[Opening Supplied records section]

Histidine biosynthesis, PRPP => histidine (module M00026, partly present):
Step 1: 5-Phospho-alpha-D-ribose 1-diphosphate => 1-(5-Phospho-D-ribosyl)-ATP. 1-(5-Phospho-D-ribosyl)-ATP + Diphosphate <=> ATP + 5-Phospho-alpha-D-ribose 1-diphosphate (R01071, EC 2.4.2.17). Catalysed by ATP phosphoribosyltransferase: BCUE_0233; ATP phosphoribosyltransferase regulatory subunit: BCUE_0636.
Step 2: 1-(5-Phospho-D-ribosyl)-ATP => Phosphoribosyl-AMP. 1-(5-Phospho-D-ribosyl)-ATP + H2O <=> Phosphoribosyl-AMP + Diphosphate (R04035, EC 3.6.1.31). Catalysed by phosphoribosyl-ATP pyrophosphohydrolase: BCUE_0225.
Step 3: Phosphoribosyl-AMP => 5-(5-Phospho-D-ribosylaminoformimino)-1-(5-phosphoribosyl)-imidazole-4-carboxamide. Phosphoribosyl-AMP + H2O <=> 5-(5-Phospho-D-ribosylaminoformimino)-1-(5-phosphoribosyl)-imidazole-4-carboxamide (R04037, EC 3.5.4.19). Catalysed by phosphoribosyl-AMP cyclohydrolase: BCUE_0226.
Step 4: 5-(5-Phospho-D-ribosylaminoformimino)-1-(5-phosphoribosyl)-imidazole-4-carboxamide <=> N-(5'-Phospho-D-1'-ribulosylformimino)-5-amino-1-(5''-phospho-D-ribosyl)-4-imidazolecarboxamide (R04640, EC 5.3.1.16). Catalysed by phosphoribosylformimino-5-aminoimidazole carboxamide ribotide isomerase: BCUE_0228.
Step 5: N-(5'-Phospho-D-1'-ribulosylformimino)-5-amino-1-(5''-phospho-D-ribosyl)-4-imidazolecarboxamide => D-erythro-1-(Imidazol-4-yl)glycerol 3-phosphate. N-(5'-Phospho-D-1'-ribulosylformimino)-5-amino-1-(5''-phospho-D-ribosyl)-4-imidazolecarboxamide + L-Glutamine <=> D-erythro-1-(Imidazol-4-yl)glycerol 3-phosphate + 1-(5'-Phosphoribosyl)-5-amino-4-imidazolecarboxamide + L-Glutamate (R04558, EC 4.3.2.10). Catalysed by imidazole glycerol-phosphate synthase subunit HisF: BCUE_0227; imidazole glycerol-phosphate synthase subunit HisH: BCUE_0229.
Step 6: D-erythro-1-(Imidazol-4-yl)glycerol 3-phosphate => 3-(Imidazol-4-yl)-2-oxopropyl phosphate. D-erythro-1-(Imidazol-4-yl)glycerol 3-phosphate <=> 3-(Imidazol-4-yl)-2-oxopropyl phosphate + H2O (R03457, EC 4.2.1.19). Catalysed by imidazoleglycerol-phosphate dehydratase: BCUE_0230.
Step 7: 3-(Imidazol-4-yl)-2-oxopropyl phosphate => L-Histidinol phosphate. L-Histidinol phosphate + 2-Oxoglutarate <=> 3-(Imidazol-4-yl)-2-oxopropyl phosphate + L-Glutamate (R03243, EC 2.6.1.9). Catalysed by histidinol-phosphate aminotransferase: BCUE_0231, BCUE_0690.
Step 8: L-Histidinol phosphate => L-Histidinol. Reaction R03013. No gene of this genome is placed on this step.
Step 9: L-Histidinol => L-Histidinal. L-Histidinol + NAD+ <=> L-Histidinal + NADH + H+ (R03012, EC 1.1.1.23). Catalysed by histidinol dehydrogenase: BCUE_0232.
Step 10: L-Histidinal => L-Histidine. L-Histidinal + H2O + NAD+ <=> L-Histidine + NADH + H+ (R01163, EC 1.1.1.23). Catalysed by histidinol dehydrogenase: BCUE_0232.

Glycolysis, core module involving three-carbon compounds (module M00002, partly present):
Step 1: Glycerone phosphate <=> D-Glyceraldehyde 3-phosphate. D-Glyceraldehyde 3-phosphate <=> Glycerone phosphate (R01015, EC 5.3.1.1). Catalysed by triosephosphate isomerase (TIM): BCUE_0783.
Step 2: D-Glyceraldehyde 3-phosphate <=> 3-Phospho-D-glyceroyl phosphate. D-Glyceraldehyde 3-phosphate + Orthophosphate + NAD+ <=> 3-Phospho-D-glyceroyl phosphate + NADH + H+ (R01061, EC 1.2.1.12). Catalysed by glyceraldehyde 3-phosphate dehydrogenase (phosphorylating): BCUE_0351.
Step 3: 3-Phospho-D-glyceroyl phosphate <=> 3-Phospho-D-glycerate. ATP + 3-Phospho-D-glycerate <=> ADP + 3-Phospho-D-glyceroyl phosphate (R01512, EC 2.7.2.3). Catalysed by phosphoglycerate kinase: BCUE_0352.
Step 4: 3-Phospho-D-glycerate <=> 2-Phospho-D-glycerate. 2-Phospho-D-glycerate <=> 3-Phospho-D-glycerate (R01518, EC 5.4.2.11). Catalysed by 2,3-bisphosphoglycerate-dependent phosphoglycerate mutase: BCUE_0060.
Step 5: 2-Phospho-D-glycerate <=> Phosphoenolpyruvate. 2-Phospho-D-glycerate <=> Phosphoenolpyruvate + H2O (R00658, EC 4.2.1.11). Catalysed by enolase 1/2/3: BCUE_0705.
Step 6: Phosphoenolpyruvate => Pyruvate. Reaction R00200. No gene of this genome is placed on this step.

Threonine biosynthesis, aspartate => homoserine => threonine (module M00018, partly present):
Step 1: L-Aspartate => 4-Phospho-L-aspartate. Reaction R00480 (BCUE_0398), as in step 1 of module M00016.
Step 2: 4-Phospho-L-aspartate => L-Aspartate 4-semialdehyde. Reaction R02291 (BCUE_0454), as in step 2 of module M00016.
Step 3: L-Aspartate 4-semialdehyde => L-Homoserine. L-Homoserine + NAD+ <=> L-Aspartate 4-semialdehyde + NADH + H+ (R01773, EC 1.1.1.3). Catalysed by homoserine dehydrogenase: BCUE_0615. Alternatively: L-Homoserine + NADP+ <=> L-Aspartate 4-semialdehyde + NADPH + H+ (R01775, EC 1.1.1.3). Catalysed by homoserine dehydrogenase: BCUE_0615.
Step 4: L-Homoserine => O-Phospho-L-homoserine. Reaction R01771. No gene of this genome is placed on this step.
Step 5: O-Phospho-L-homoserine => L-Threonine. Reaction R01466. No gene of this genome is placed on this step.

[Closing Supplied records section]

A word-for-word copy of all the entries above is required.

Histidine biosynthesis, PRPP => histidine (module M00026, partly present):
Step 1: 5-Phospho-alpha-D-ribose 1-diphosphate => 1-(5-Phospho-D-ribosyl)-ATP. 1-(5-Phospho-D-ribosyl)-ATP + Diphosphate <=> ATP + 5-Phospho-alpha-D-ribose 1-diphosphate (R01071, EC 2.4.2.17). Catalysed by ATP phosphoribosyltransferase: BCUE_0233; ATP phosphoribosyltransferase regulatory subunit: BCUE_0636.
Step 2: 1-(5-Phospho-D-ribosyl)-ATP => Phosphoribosyl-AMP. 1-(5-Phospho-D-ribosyl)-ATP + H2O <=> Phosphoribosyl-AMP + Diphosphate (R04035, EC 3.6.1.31). Catalysed by phosphoribosyl-ATP pyrophosphohydrolase: BCUE_0225.
Step 3: Phosphoribosyl-AMP => 5-(5-Phospho-D-ribosylaminoformimino)-1-(5-phosphoribosyl)-imidazole-4-carboxamide. Phosphoribosyl-AMP + H2O <=> 5-(5-Phospho-D-ribosylaminoformimino)-1-(5-phosphoribosyl)-imidazole-4-carboxamide (R04037, EC 3.5.4.19). Catalysed by phosphoribosyl-AMP cyclohydrolase: BCUE_0226.
Step 4: 5-(5-Phospho-D-ribosylaminoformimino)-1-(5-phosphoribosyl)-imidazole-4-carboxamide <=> N-(5'-Phospho-D-1'-ribulosylformimino)-5-amino-1-(5''-phospho-D-ribosyl)-4-imidazolecarboxamide (R04640, EC 5.3.1.16). Catalysed by phosphoribosylformimino-5-aminoimidazole carboxamide ribotide isomerase: BCUE_0228.
Step 5: N-(5'-Phospho-D-1'-ribulosylformimino)-5-amino-1-(5''-phospho-D-ribosyl)-4-imidazolecarboxamide => D-erythro-1-(Imidazol-4-yl)glycerol 3-phosphate. N-(5'-Phospho-D-1'-ribulosylformimino)-5-amino-1-(5''-phospho-D-ribosyl)-4-imidazolecarboxamide + L-Glutamine <=> D-erythro-1-(Imidazol-4-yl)glycerol 3-phosphate + 1-(5'-Phosphoribosyl)-5-amino-4-imidazolecarboxamide + L-Glutamate (R04558, EC 4.3.2.10). Catalysed by imidazole glycerol-phosphate synthase subunit HisF: BCUE_0227; imidazole glycerol-phosphate synthase subunit HisH: BCUE_0229.
Step 6: D-erythro-1-(Imidazol-4-yl)glycerol 3-phosphate => 3-(Imidazol-4-yl)-2-oxopropyl phosphate. D-erythro-1-(Imidazol-4-yl)glycerol 3-phosphate <=> 3-(Imidazol-4-yl)-2-oxopropyl phosphate + H2O (R03457, EC 4.2.1.19). Catalysed by imidazoleglycerol-phosphate dehydratase: BCUE_0230.
Step 7: 3-(Imidazol-4-yl)-2-oxopropyl phosphate => L-Histidinol phosphate. L-Histidinol phosphate + 2-Oxoglutarate <=> 3-(Imidazol-4-yl)-2-oxopropyl phosphate + L-Glutamate (R03243, EC 2.6.1.9). Catalysed by histidinol-phosphate aminotransferase: BCUE_0231, BCUE_0690.
Step 8: L-Histidinol phosphate => L-Histidinol. Reaction R03013. No gene of this genome is placed on this step.
Step 9: L-Histidinol => L-Histidinal. L-Histidinol + NAD+ <=> L-Histidinal + NADH + H+ (R03012, EC 1.1.1.23). Catalysed by histidinol dehydrogenase: BCUE_0232.
Step 10: L-Histidinal => L-Histidine. L-Histidinal + H2O + NAD+ <=> L-Histidine + NADH + H+ (R01163, EC 1.1.1.23). Catalysed by histidinol dehydrogenase: BCUE_0232.

Glycolysis, core module involving three-carbon compounds (module M00002, partly present):
Step 1: Glycerone phosphate <=> D-Glyceraldehyde 3-phosphate. D-Glyceraldehyde 3-phosphate <=> Glycerone phosphate (R01015, EC 5.3.1.1). Catalysed by triosephosphate isomerase (TIM): BCUE_0783.
Step 2: D-Glyceraldehyde 3-phosphate <=> 3-Phospho-D-glyceroyl phosphate. D-Glyceraldehyde 3-phosphate + Orthophosphate + NAD+ <=> 3-Phospho-D-glyceroyl phosphate + NADH + H+ (R01061, EC 1.2.1.12). Catalysed by glyceraldehyde 3-phosphate dehydrogenase (phosphorylating): BCUE_0351.
Step 3: 3-Phospho-D-glyceroyl phosphate <=> 3-Phospho-D-glycerate. ATP + 3-Phospho-D-glycerate <=> ADP + 3-Phospho-D-glyceroyl phosphate (R01512, EC 2.7.2.3). Catalysed by phosphoglycerate kinase: BCUE_0352.
Step 4: 3-Phospho-D-glycerate <=> 2-Phospho-D-glycerate. 2-Phospho-D-glycerate <=> 3-Phospho-D-glycerate (R01518, EC 5.4.2.11). Catalysed by 2,3-bisphosphoglycerate-dependent phosphoglycerate mutase: BCUE_0060.
Step 5: 2-Phospho-D-glycerate <=> Phosphoenolpyruvate. 2-Phospho-D-glycerate <=> Phosphoenolpyruvate + H2O (R00658, EC 4.2.1.11). Catalysed by enolase 1/2/3: BCUE_0705.
Step 6: Phosphoenolpyruvate => Pyruvate. Reaction R00200. No gene of this genome is placed on this step.

Threonine biosynthesis, aspartate => homoserine => threonine (module M00018, partly present):
Step 1: L-Aspartate => 4-Phospho-L-aspartate. Reaction R00480 (BCUE_0398), as in step 1 of module M00016.
Step 2: 4-Phospho-L-aspartate => L-Aspartate 4-semialdehyde. Reaction R02291 (BCUE_0454), as in step 2 of module M00016.
Step 3: L-Aspartate 4-semialdehyde => L-Homoserine. L-Homoserine + NAD+ <=> L-Aspartate 4-semialdehyde + NADH + H+ (R01773, EC 1.1.1.3). Catalysed by homoserine dehydrogenase: BCUE_0615. Alternatively: L-Homoserine + NADP+ <=> L-Aspartate 4-semialdehyde + NADPH + H+ (R01775, EC 1.1.1.3). Catalysed by homoserine dehydrogenase: BCUE_0615.
Step 4: L-Homoserine => O-Phospho-L-homoserine. Reaction R01771. No gene of this genome is placed on this step.
Step 5: O-Phospho-L-homoserine => L-Threonine. Reaction R01466. No gene of this genome is placed on this step.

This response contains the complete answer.